Natural immunity is a thing, just like it always has been. I've heard all of the arguments about why nobody wants to widely acknowledge it, but I just can't agree with them.


It is not illogical: those people have two fears instead of one.

Some chance of high probability of damages, vs full chance of low probability of damages.

This is why numbers are important... Fuzzy equation members like 'some', 'high' and 'low' are inadequate for this decision making.


Where do you draw the line? Should we wait 50 years to find out if the vaccine or Covid have worse long term effects?


No, I meant differently: 9 months are plenty.

Chances of infection given behavioural patterns, to be defined, × probability of damages post-infection, given demographics etc., to be defined¹

vs

100% for the chance of vaccination, × probability of damages post-vaccine (post 1 week, post 1 month, post 3 months etc.), given demographics etc., to be defined.

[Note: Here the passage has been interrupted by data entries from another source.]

Path2Models BMID000000142655: N-Glycan biosynthesis
Organism: Bacillus amyloliquefaciens subsp. plantarum YAU B9601-Y2
1 reaction and 1 gene.
The model assigns no subsystems; reactions are grouped by the KEGG pathway of their KEGG reaction. Arrows are two-way because the pipeline did not curate directions.

1. GDPmannose:dolichyl-phosphate O-beta-D-mannosyltransferase, EC 2.4.1.83
   H(+) + GDP-alpha-D-mannose + Dolichyl phosphate ⇌ Dolichyl phosphate D-mannose + GDP(2-)  (intracellular)
   Genes: BANAU_1209
  trans,trans-Farnesyl diphosphate <=> di-trans,poly-cis-Undecaprenyl diphosphate. trans,trans-Farnesyl diphosphate + 8 Isopentenyl diphosphate <=> di-trans,poly-cis-Undecaprenyl diphosphate + 8 Diphosphate (R06447, EC 2.5.1.31). Catalysed by undecaprenyl diphosphate synthase: CPCIP5297_07790.
  Acetyl-CoA <=> Malonyl-CoA. ATP + Acetyl-CoA + HCO3- <=> ADP + Orthophosphate + Malonyl-CoA (R00742, EC 6.4.1.2). Catalysed by acetyl-CoA/propionyl-CoA/long-chain acyl-CoA carboxylase, biotin carboxylase, biotin carboxyl carrier protein: CPCIP5297_02565.
  Acetaldehyde <=> Acetate. Acetaldehyde + NADP+ + H2O <=> Acetate + NADPH + H+ (R00711, EC 1.2.1.-). Catalysed by aldehyde dehydrogenase: CPCIP5297_09790.
  Phosphoenolpyruvate + Glycerone <=> Pyruvate + Glycerone phosphate (R01012, EC 2.7.1.121). Catalysed by phosphoenolpyruvate---glycerone phosphotransferase subunit DhaK: dhaK (CPCIP5297_05515).
  Pyruvate <=> Phosphoenolpyruvate. ATP + Pyruvate <=> ADP + Phosphoenolpyruvate (R00200, EC 2.7.1.40). Catalysed by pyruvate kinase: pyk (CPCIP5297_06985).
  Pyruvate <=> Acetyl-CoA. Pyruvate + CoA + NAD+ <=> Acetyl-CoA + CO2 + NADH + H+ (R00209, EC 1.2.1.104). Catalysed by pyruvate dehydrogenase E1 component: aceE (CPCIP5297_07665); dihydrolipoyl dehydrogenase: lpdA; pyruvate dehydrogenase E2 component (dihydrolipoyllysine-residue acetyltransferase): sucB (CPCIP5297_07415).
  Oxaloacetate <=> Phosphoenolpyruvate. GTP + Oxaloacetate <=> GDP + Phosphoenolpyruvate + CO2 (R00431, EC 4.1.1.32). Catalysed by phosphoenolpyruvate carboxykinase (GTP): CPCIP5297_10045.
  Oxaloacetate <=> Phosphoenolpyruvate. ITP + Oxaloacetate <=> IDP + Phosphoenolpyruvate + CO2 (R00726, EC 4.1.1.32). Catalysed by phosphoenolpyruvate carboxykinase (GTP): CPCIP5297_10045.
  L-Tyrosine <=> 3-(4-Hydroxyphenyl)pyruvate. L-Tyrosine + 2-Oxoglutarate <=> 3-(4-Hydroxyphenyl)pyruvate + L-Glutamate (R00734, EC 2.6.1.9). Catalysed by histidinol-phosphate aminotransferase: hisC, CPCIP5297_07045, CPCIP5297_07630.
  Isopentenyl diphosphate + Geranyl diphosphate <=> 2-cis,6-trans-Farnesyl diphosphate. Geranyl diphosphate + Isopentenyl diphosphate <=> 2-cis,6-trans-Farnesyl diphosphate + Diphosphate (R08528, EC 2.5.1.68). Catalysed by short-chain Z-isoprenyl diphosphate synthase: CPCIP5297_03800.
  Dimethylallyl diphosphate <=> tRNA containing 6-isopentenyladenosine. Dimethylallyl diphosphate + tRNA adenine <=> Diphosphate + tRNA containing 6-isopentenyladenosine (R01122, EC 2.5.1.75). Catalysed by tRNA dimethylallyltransferase: miaA (CPCIP5297_06460).
  Dimethylallyl diphosphate <=> 1-Hydroxy-2-methyl-2-butenyl 4-diphosphate. Dimethylallyl diphosphate + 2 Oxidized ferredoxin + H2O <=> 1-Hydroxy-2-methyl-2-butenyl 4-diphosphate + 2 Reduced ferredoxin + 2 H+ (R08210, EC 1.17.7.4). Catalysed by 4-hydroxy-3-methylbut-2-en-1-yl diphosphate reductase: CPCIP5297_03885.
  2,3-Dihydroxybenzoate <=> Enterochelin. 6 ATP + 3 2,3-Dihydroxybenzoate + 3 L-Serine <=> Enterochelin + 6 AMP + 6 Diphosphate (R07644, EC 6.3.2.14). Catalysed by enterobactin synthetase component D / holo-[acyl-carrier protein] synthase: CPCIP5297_06605.
  (S)-2-Acetolactate <=> (R)-Acetoin. (S)-2-Acetolactate <=> (R)-Acetoin + CO2 (R02948, EC 4.1.1.5). Catalysed by acetolactate decarboxylase: budA (CPCIP5297_04115).
  L-Valine <=> 3-Methyl-2-oxobutanoic acid. L-Valine + Pyruvate <=> 3-Methyl-2-oxobutanoic acid + L-Alanine (R01215, EC 2.6.1.66). Catalysed by alanine-synthesizing transaminase: CPCIP5297_09950.
  2-Oxoglutarate <=> Succinyl-CoA. 2-Oxoglutarate + CoA + NAD+ <=> Succinyl-CoA + CO2 + NADH + H+ (R08549, EC 1.2.1.105). Catalysed by dihydrolipoyl dehydrogenase: lpdA; multifunctional 2-oxoglutarate metabolism enzyme: CPCIP5297_04170.
  L-Glutamate <=> L-Glutamyl 5-phosphate. ATP + L-Glutamate <=> ADP + L-Glutamyl 5-phosphate (R00239, EC 2.7.2.11). Catalysed by glutamate 5-kinase: CPCIP5297_08080.
  L-Glutamate <=> N-Acetyl-L-glutamate. Acetyl-CoA + L-Glutamate <=> CoA + N-Acetyl-L-glutamate (R00259, EC 2.3.1.1). Catalysed by glutamate N-acetyltransferase / amino-acid N-acetyltransferase: argJ (CPCIP5297_04965); N-acetylglutamate synthase: CPCIP5297_09445.
  N-Acetyl-L-glutamate <=> N-Acetyl-L-glutamate 5-phosphate. ATP + N-Acetyl-L-glutamate <=> ADP + N-Acetyl-L-glutamate 5-phosphate (R02649, EC 2.7.2.8). Catalysed by acetylglutamate kinase: argB (CPCIP5297_04970).
  Uroporphyrinogen I <=> Coproporphyrinogen I. Uroporphyrinogen I <=> Coproporphyrinogen I + 4 CO2 (R04972, EC 4.1.1.37). Catalysed by uroporphyrinogen decarboxylase: hemE.
  Coproporphyrinogen III <=> Coproporphyrin III. Coproporphyrinogen III + 3 Oxygen <=> Coproporphyrin III + 3 Hydrogen peroxide (R04178, EC 1.3.3.15). Catalysed by protoporphyrinogen/coproporphyrinogen III oxidase: CPCIP5297_01490.
  Protoporphyrin <=> Magnesium protoporphyrin. ATP + Protoporphyrin + Magnesium cation + H2O <=> ADP + Orthophosphate + Magnesium protoporphyrin + 2 H+ (R03877, EC 6.6.1.1). Catalysed by magnesium chelatase subunit I: CPCIP5297_06700.
  Heme <=> Heme O. Heme + H2O + trans,trans-Farnesyl diphosphate <=> Heme O + Diphosphate (R07411, EC 2.5.1.141). Catalysed by heme o synthase: CPCIP5297_05700, ctaB (CpCIP5297_1115).
  Heme O <=> Heme A. Heme O + H2O + 2 Acceptor <=> Heme A + 2 Reduced acceptor (R07412, EC 1.17.99.9). Catalysed by heme a synthase: CPCIP5297_05695, CpCIP5297_1114.
  Heme <=> Biliverdin. Heme + 6 Reduced ferredoxin + 3 Oxygen + 6 H+ <=> Biliverdin + Fe2+ + CO + 6 Oxidized ferredoxin + 3 H2O (R11579, EC 1.14.15.20). Catalysed by heme oxygenase (biliverdin-producing, ferredoxin): CPCIP5297_07570.
  3-Phospho-D-glycerate <=> 3-Phospho-D-glyceroyl phosphate. ATP + 3-Phospho-D-glycerate <=> ADP + 3-Phospho-D-glyceroyl phosphate (R01512, EC 2.7.2.3). Catalysed by phosphoglycerate kinase: pgk (CPCIP5297_05745).
  3-Phospho-D-glycerate <=> 3-Phosphonooxypyruvate. 3-Phospho-D-glycerate + NAD+ <=> 3-Phosphonooxypyruvate + NADH + H+ (R01513, EC 1.1.1.95). Catalysed by D-3-phosphoglycerate dehydrogenase / 2-oxoglutarate reductase: CPCIP5297_04660.
  L-Serine <=> Pyruvate. L-Serine <=> Pyruvate + Ammonia (R00220, EC 4.3.1.17, 4.3.1.19). Catalysed by L-serine dehydratase: CPCIP5297_01925, CPCIP5297_06005; threonine dehydratase: ilvA (CPCIP5297_07110).
  L-Serine <=> O-Phospho-L-serine. O-Phospho-L-serine + H2O <=> L-Serine + Orthophosphate (R00582, EC 3.1.3.3). Catalysed by phosphoserine phosphatase: serB (CPCIP5297_08520).
  O-Phospho-L-serine <=> 3-Phosphonooxypyruvate. O-Phospho-L-serine + 2-Oxoglutarate <=> 3-Phosphonooxypyruvate + L-Glutamate (R04173, EC 2.6.1.52). Catalysed by phosphoserine aminotransferase: serC (CPCIP5297_03185).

Probably you meant that according to available data, the probability of damages post-vaccine seem very low. Some people are concerned because those numbers do not seem to match the anecdotal they have around, so they would like to have better data - because some possible consequences are much more than nuisances. I say, if some entity kept an active monitoring ongoing, of the adverse side effects, much stronger reassurances - or less hesitance owing to confusion - could be given. I could only find passive monitoring around - USA, Europe, Australia, Canada etc.

¹The vagueness is such that in the context of this line, the last article I read mentioned values between 2.3% and 40%.


The whole point of clinical trials is to get statically significant numbers so that you can understand if the vaccine is safe, months after administration. It was done before the vaccine was approved.

https://www.nejm.org/doi/full/10.1056/nejmoa2034577

Now you can debate the meaning of "safe". And you can make decisions based on anecdotes. And you can say it would be nice to have better data. But that is true for most things in life. Most people go to restaurants and drive their cars on roads with reviewing far less evidence that their car and restaurant they are going to are truly safe.


[flagged]


I mean, technically, while there may be animal reservoirs, ~all of the coronavirus you will ever be exposed to is made by human cells. Although probably only 50-50 on being made inside a man's cells.


COVID may be man-made as well. Or at least enhanced.


Do people not understand quotation marks?


HIV and Ebola are natural. Your point has no merit.


It's in quotes, I don't think it's their point.


There's a possibility that COVID-19 was made in a lab, as a result of gain of function research.